Dataset content section start

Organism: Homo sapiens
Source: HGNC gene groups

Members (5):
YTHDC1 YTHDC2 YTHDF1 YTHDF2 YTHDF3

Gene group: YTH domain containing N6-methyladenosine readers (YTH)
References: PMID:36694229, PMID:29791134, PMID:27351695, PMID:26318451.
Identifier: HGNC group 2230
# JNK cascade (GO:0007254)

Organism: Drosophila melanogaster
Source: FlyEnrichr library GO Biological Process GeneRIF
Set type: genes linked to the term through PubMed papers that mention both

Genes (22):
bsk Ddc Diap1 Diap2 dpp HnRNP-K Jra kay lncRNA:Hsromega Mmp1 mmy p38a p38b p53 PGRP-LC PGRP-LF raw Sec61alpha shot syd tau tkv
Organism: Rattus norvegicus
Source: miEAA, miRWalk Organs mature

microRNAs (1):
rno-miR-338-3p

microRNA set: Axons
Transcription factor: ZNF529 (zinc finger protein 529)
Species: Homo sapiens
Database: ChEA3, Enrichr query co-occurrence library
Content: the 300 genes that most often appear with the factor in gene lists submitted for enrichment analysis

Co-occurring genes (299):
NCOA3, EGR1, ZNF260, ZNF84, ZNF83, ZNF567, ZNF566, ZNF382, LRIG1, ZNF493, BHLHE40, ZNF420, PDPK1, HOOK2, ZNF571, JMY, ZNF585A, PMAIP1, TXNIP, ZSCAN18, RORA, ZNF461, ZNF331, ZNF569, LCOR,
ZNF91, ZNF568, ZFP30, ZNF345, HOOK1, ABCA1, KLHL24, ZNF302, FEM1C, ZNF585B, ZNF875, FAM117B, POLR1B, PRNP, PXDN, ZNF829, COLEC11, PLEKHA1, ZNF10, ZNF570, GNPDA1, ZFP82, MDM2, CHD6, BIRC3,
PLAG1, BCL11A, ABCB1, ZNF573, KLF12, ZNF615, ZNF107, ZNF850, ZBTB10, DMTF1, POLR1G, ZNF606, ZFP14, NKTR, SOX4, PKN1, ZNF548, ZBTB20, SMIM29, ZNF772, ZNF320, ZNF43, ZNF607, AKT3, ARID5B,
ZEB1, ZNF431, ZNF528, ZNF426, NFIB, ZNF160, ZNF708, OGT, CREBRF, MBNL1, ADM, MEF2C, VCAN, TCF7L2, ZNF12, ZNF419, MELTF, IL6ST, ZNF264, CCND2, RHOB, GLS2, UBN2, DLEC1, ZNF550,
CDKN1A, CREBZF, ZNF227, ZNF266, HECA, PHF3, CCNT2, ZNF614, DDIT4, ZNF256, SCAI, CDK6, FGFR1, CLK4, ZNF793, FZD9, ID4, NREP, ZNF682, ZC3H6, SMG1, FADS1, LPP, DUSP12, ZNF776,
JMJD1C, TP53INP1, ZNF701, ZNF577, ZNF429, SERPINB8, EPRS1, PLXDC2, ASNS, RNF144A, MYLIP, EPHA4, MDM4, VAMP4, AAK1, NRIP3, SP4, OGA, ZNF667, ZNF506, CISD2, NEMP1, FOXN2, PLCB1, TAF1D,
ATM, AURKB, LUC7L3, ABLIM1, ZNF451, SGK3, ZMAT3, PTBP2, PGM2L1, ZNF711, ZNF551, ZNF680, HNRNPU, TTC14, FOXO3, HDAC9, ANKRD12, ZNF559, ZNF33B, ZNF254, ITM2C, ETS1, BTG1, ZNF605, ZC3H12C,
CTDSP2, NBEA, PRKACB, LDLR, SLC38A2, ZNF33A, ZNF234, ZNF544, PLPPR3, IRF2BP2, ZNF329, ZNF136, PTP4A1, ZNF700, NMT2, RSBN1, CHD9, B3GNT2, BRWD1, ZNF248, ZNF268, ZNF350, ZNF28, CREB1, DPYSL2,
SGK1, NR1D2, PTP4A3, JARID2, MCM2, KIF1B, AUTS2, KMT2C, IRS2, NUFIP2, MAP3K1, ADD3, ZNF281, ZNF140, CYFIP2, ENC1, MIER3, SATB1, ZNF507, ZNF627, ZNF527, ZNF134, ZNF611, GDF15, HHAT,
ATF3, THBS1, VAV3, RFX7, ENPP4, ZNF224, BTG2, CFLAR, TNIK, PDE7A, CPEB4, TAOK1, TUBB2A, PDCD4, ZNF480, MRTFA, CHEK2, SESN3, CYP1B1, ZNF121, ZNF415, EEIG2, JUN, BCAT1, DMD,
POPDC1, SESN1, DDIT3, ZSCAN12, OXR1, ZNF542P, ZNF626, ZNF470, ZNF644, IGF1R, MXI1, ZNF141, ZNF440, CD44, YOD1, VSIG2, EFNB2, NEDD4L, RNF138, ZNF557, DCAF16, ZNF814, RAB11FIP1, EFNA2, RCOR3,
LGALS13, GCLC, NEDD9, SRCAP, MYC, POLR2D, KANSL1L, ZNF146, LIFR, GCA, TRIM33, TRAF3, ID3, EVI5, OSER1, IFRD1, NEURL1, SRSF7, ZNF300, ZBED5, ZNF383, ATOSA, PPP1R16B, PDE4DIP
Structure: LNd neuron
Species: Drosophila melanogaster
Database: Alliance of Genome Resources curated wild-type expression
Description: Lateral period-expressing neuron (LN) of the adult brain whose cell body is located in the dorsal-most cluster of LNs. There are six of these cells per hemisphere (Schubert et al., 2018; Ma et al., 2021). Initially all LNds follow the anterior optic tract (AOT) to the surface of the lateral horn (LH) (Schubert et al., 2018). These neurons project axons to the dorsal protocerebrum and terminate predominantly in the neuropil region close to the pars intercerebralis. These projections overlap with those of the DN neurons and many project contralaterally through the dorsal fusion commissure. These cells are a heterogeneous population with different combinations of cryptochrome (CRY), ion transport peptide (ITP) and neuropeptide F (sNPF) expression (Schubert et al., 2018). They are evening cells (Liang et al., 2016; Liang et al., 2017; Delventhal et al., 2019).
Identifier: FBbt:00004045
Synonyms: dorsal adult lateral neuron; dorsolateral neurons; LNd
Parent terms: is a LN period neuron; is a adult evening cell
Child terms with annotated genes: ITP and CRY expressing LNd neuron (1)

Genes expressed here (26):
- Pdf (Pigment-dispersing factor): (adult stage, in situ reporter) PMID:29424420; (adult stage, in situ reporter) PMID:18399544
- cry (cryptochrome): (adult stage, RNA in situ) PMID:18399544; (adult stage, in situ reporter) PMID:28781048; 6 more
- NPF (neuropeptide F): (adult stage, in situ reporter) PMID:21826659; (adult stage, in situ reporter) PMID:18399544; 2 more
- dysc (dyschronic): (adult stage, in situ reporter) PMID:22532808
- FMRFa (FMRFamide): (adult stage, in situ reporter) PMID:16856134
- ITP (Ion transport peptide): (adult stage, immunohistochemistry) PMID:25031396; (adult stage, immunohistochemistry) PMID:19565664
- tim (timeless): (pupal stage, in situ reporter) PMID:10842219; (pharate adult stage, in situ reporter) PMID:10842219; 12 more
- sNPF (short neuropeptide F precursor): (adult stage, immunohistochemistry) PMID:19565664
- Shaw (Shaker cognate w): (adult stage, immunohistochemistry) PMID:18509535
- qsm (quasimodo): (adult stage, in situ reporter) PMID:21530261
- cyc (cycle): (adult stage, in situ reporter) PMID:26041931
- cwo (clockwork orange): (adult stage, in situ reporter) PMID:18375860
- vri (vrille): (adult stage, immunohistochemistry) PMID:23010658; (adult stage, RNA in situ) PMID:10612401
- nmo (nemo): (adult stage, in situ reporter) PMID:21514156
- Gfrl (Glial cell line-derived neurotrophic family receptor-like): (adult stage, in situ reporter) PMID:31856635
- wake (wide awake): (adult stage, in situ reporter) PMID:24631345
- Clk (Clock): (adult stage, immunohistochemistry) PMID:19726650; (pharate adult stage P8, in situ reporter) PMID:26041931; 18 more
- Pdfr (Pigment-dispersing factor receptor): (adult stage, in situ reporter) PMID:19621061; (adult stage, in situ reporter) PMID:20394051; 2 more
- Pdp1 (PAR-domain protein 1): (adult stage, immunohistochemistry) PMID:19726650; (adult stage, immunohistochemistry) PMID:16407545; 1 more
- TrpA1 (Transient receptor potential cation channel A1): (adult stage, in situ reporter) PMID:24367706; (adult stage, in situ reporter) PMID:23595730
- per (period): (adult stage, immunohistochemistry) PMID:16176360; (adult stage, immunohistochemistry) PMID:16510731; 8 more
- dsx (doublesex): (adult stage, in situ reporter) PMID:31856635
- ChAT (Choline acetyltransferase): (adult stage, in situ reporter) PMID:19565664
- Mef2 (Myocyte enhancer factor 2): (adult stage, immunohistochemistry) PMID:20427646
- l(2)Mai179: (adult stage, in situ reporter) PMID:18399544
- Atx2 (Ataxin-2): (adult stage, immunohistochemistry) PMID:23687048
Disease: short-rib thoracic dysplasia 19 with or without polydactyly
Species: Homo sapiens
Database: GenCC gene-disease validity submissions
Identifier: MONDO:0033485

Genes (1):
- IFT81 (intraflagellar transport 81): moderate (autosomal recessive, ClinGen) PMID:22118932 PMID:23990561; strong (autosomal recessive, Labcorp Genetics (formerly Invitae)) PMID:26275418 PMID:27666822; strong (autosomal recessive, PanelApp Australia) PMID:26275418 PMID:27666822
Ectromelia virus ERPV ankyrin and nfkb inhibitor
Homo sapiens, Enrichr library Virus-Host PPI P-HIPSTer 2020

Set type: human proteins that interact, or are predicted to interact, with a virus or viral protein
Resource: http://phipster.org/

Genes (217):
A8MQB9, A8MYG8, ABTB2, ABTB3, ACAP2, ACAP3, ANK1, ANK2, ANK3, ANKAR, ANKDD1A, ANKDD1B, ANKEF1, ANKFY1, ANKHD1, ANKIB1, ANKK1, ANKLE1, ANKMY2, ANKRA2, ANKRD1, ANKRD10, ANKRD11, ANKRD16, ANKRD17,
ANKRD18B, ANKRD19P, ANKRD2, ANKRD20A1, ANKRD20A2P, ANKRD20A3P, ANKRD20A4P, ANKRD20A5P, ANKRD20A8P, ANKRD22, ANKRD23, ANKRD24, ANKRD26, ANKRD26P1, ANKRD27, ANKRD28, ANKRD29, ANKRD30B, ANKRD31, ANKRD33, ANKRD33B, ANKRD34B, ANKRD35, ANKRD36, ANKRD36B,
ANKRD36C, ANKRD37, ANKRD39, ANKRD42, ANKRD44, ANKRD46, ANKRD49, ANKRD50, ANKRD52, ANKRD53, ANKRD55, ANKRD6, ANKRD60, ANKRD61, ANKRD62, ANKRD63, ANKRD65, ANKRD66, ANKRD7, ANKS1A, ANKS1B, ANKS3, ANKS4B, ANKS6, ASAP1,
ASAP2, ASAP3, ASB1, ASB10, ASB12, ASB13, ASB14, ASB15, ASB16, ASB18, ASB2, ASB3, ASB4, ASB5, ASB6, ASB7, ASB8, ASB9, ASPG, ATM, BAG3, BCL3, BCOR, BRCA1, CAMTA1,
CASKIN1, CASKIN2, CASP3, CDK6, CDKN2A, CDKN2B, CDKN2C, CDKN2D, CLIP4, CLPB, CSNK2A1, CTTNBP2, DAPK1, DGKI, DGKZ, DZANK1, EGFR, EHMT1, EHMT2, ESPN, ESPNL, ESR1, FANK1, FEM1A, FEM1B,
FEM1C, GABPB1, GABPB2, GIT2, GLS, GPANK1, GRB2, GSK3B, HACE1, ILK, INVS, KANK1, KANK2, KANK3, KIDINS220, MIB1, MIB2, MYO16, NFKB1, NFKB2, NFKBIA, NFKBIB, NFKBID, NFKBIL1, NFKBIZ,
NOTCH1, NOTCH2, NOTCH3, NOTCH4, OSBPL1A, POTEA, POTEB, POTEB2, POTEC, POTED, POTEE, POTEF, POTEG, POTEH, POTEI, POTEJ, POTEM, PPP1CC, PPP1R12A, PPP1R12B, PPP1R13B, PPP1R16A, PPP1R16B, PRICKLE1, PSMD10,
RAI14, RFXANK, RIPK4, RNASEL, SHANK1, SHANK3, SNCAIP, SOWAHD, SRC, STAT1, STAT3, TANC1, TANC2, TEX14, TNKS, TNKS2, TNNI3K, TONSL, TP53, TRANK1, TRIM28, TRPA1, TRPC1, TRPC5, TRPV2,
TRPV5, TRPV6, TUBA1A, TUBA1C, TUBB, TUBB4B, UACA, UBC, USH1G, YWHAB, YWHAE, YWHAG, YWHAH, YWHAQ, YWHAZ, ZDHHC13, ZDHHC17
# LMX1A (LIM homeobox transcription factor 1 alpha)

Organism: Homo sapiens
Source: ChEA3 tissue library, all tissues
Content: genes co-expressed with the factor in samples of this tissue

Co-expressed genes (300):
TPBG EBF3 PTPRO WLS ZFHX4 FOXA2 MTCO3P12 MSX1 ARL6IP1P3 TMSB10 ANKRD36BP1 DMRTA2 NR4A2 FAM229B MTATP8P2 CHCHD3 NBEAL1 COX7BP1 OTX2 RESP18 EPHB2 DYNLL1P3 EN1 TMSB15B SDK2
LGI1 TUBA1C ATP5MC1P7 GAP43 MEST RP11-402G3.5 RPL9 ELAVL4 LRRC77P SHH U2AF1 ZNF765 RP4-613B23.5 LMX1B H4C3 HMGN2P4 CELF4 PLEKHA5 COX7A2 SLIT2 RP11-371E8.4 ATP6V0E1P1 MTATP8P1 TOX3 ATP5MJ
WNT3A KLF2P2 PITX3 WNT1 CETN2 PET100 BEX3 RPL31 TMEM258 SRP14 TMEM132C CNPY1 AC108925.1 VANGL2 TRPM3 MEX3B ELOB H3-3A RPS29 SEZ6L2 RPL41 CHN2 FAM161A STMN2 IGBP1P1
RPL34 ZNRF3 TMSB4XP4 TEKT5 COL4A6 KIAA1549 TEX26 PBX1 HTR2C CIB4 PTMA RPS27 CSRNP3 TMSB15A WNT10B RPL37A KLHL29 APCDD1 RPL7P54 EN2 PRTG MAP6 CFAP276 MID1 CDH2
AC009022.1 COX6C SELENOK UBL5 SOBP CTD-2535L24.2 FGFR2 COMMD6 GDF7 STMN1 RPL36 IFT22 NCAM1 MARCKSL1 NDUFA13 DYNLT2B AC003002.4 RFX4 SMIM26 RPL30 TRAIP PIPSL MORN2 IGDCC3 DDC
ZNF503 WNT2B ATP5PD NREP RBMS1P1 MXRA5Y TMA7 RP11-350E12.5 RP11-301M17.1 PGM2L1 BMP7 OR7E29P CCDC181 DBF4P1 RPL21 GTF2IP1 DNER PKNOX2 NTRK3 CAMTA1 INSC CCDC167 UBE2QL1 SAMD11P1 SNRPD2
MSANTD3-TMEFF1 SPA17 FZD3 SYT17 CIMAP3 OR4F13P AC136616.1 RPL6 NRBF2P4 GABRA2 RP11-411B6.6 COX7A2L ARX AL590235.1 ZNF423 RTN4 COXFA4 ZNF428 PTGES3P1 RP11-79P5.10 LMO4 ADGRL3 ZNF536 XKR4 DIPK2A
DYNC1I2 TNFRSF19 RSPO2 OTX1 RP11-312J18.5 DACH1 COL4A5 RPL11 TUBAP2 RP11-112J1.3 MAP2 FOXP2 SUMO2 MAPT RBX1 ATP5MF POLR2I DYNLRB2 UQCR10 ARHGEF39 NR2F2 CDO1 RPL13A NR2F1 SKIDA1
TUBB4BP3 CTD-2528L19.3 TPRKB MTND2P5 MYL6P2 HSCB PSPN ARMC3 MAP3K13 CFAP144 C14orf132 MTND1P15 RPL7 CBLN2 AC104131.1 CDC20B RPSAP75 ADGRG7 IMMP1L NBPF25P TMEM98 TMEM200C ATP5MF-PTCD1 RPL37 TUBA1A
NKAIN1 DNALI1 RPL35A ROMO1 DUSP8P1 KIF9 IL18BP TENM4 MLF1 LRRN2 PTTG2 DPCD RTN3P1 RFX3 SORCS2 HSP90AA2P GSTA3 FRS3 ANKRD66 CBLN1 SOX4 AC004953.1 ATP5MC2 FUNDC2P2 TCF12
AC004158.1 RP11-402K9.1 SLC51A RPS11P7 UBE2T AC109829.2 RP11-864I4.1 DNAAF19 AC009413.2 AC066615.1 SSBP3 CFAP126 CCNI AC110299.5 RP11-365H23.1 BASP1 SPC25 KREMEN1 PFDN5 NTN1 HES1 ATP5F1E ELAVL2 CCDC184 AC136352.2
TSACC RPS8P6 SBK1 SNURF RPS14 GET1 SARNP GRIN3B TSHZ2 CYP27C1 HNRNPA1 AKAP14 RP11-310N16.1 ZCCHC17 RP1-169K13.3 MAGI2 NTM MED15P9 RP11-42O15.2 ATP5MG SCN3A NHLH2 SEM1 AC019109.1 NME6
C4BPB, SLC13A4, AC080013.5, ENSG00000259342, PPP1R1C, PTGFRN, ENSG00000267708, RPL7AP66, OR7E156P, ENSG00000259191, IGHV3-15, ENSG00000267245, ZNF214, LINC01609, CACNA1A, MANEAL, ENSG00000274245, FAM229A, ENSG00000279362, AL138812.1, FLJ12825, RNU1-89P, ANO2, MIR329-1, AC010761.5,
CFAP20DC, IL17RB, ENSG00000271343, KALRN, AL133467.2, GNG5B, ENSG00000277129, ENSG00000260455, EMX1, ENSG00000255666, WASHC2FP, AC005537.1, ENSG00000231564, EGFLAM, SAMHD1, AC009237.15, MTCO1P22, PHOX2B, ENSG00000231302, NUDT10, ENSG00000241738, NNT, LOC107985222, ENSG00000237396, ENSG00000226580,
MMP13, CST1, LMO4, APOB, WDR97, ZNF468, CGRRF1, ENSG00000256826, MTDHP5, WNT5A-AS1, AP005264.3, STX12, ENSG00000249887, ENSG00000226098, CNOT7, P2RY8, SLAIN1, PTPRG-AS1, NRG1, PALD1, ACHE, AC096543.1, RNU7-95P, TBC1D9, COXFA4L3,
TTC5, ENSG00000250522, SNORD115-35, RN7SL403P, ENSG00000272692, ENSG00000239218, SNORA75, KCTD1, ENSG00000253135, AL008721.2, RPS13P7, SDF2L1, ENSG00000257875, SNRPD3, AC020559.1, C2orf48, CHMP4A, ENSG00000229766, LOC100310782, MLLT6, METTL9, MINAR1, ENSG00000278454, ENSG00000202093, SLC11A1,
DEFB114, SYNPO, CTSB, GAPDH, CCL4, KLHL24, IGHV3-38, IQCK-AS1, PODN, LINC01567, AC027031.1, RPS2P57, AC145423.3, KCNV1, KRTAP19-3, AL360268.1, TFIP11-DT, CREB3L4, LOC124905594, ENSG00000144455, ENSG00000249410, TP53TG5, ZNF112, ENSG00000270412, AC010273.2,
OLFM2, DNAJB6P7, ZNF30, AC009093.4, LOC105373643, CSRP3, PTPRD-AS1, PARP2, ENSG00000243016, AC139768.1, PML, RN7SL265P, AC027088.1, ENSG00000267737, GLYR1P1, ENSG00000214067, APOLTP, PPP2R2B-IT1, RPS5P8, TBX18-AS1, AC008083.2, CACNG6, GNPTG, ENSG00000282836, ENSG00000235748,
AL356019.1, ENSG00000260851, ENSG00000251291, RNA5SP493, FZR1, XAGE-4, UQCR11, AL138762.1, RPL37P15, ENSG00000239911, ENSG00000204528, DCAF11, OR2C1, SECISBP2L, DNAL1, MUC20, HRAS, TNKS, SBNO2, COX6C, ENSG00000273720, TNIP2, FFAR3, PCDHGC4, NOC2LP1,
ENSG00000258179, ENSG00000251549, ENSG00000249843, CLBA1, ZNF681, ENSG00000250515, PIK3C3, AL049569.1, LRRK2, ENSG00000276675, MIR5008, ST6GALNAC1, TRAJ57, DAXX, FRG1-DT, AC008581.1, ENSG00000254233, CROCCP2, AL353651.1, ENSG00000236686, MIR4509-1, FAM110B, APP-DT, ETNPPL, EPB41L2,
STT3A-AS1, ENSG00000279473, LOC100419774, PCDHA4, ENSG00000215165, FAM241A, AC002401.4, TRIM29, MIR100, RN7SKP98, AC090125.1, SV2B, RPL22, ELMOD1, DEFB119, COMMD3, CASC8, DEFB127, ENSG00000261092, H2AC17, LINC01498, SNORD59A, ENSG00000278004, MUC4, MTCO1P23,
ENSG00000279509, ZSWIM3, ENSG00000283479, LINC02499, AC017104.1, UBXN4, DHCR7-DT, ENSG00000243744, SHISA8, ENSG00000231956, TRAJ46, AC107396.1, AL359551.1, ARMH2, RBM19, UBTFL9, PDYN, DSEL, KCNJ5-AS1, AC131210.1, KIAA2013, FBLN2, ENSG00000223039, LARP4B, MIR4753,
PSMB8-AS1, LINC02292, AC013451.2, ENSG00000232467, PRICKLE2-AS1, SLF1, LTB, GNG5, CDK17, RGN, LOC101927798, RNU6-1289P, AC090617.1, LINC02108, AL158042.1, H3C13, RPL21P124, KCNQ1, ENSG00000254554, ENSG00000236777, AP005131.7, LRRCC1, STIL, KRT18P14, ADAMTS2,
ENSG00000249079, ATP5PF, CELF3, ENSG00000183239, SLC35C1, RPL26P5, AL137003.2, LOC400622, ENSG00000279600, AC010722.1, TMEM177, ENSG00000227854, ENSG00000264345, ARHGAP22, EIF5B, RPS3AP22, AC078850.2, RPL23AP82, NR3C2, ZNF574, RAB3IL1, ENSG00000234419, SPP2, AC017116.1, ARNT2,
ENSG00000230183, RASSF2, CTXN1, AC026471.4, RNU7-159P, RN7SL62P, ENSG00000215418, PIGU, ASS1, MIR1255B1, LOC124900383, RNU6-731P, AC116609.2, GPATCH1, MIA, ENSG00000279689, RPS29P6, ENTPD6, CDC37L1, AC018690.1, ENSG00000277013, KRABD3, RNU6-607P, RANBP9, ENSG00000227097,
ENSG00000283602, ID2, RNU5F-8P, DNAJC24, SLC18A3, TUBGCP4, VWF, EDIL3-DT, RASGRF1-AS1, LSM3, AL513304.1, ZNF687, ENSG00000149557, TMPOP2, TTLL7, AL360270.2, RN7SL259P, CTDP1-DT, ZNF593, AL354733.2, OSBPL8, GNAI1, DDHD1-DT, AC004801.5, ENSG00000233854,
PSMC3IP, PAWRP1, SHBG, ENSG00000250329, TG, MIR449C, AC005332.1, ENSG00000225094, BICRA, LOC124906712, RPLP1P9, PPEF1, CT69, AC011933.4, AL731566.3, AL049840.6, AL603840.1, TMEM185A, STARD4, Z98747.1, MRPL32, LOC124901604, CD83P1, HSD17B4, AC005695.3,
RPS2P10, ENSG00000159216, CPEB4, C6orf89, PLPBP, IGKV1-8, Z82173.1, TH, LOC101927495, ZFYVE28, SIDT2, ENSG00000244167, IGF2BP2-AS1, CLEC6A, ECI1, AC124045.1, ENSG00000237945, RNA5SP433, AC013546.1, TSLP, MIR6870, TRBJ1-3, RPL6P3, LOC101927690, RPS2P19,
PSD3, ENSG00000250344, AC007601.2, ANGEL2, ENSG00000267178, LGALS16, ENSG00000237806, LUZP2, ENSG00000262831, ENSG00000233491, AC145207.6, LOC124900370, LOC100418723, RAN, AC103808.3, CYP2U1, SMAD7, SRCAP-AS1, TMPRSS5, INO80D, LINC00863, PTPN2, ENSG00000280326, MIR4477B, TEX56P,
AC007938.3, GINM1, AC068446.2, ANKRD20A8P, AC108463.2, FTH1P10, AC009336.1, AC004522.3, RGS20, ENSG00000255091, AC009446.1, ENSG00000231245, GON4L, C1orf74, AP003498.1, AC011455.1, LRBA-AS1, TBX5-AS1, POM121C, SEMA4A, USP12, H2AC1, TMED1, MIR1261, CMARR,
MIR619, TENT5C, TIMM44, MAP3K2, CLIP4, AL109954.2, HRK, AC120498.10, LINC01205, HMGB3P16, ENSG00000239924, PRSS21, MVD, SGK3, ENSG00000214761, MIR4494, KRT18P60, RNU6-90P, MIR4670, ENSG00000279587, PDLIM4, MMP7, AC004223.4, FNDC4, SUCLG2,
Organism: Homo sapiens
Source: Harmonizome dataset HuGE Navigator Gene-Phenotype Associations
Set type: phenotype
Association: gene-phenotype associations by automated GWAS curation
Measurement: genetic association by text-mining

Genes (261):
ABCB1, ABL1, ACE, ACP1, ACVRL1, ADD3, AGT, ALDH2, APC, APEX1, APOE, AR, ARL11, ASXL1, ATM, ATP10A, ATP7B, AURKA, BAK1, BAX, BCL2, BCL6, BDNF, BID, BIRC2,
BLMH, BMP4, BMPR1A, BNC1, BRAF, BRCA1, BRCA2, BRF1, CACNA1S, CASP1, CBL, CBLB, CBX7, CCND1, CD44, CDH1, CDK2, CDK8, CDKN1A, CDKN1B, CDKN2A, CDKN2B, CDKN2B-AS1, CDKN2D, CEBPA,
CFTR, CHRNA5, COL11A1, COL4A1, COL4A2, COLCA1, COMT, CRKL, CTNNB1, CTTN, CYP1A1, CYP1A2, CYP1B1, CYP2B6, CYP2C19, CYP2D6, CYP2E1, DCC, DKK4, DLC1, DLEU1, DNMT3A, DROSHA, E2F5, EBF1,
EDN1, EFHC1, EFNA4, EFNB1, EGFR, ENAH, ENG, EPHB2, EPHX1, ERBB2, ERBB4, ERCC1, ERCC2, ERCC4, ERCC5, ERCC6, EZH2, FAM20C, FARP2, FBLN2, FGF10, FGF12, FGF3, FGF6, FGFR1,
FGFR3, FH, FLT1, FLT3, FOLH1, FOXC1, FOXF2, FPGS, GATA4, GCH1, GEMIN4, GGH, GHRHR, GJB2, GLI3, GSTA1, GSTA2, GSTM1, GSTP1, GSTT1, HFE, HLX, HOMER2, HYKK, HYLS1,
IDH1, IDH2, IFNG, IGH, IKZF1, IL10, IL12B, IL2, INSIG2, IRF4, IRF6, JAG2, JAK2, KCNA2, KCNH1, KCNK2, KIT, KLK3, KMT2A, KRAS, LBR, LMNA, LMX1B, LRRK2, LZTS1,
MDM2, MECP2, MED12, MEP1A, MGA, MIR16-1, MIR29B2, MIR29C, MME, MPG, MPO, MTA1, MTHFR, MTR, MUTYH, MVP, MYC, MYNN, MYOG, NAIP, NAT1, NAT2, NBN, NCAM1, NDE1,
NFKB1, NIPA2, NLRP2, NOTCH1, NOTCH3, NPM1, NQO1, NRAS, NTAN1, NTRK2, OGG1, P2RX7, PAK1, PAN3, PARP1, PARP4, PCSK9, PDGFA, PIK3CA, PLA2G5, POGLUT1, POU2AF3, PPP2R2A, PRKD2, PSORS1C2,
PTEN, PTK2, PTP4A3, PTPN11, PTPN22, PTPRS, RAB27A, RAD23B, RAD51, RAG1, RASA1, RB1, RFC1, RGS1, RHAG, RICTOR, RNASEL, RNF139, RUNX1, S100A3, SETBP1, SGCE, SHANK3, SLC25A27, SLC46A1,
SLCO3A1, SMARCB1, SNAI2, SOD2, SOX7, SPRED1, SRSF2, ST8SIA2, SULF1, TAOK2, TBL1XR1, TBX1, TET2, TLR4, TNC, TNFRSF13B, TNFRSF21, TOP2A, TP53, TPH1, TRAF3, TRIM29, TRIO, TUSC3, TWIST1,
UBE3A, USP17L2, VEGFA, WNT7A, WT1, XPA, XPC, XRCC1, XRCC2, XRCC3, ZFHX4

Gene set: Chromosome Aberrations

Dataset content section end

Find the word "melanogaster" in the data and copy out each line where it turns up.

## Output
Organism: Drosophila melanogaster
Species: Drosophila melanogaster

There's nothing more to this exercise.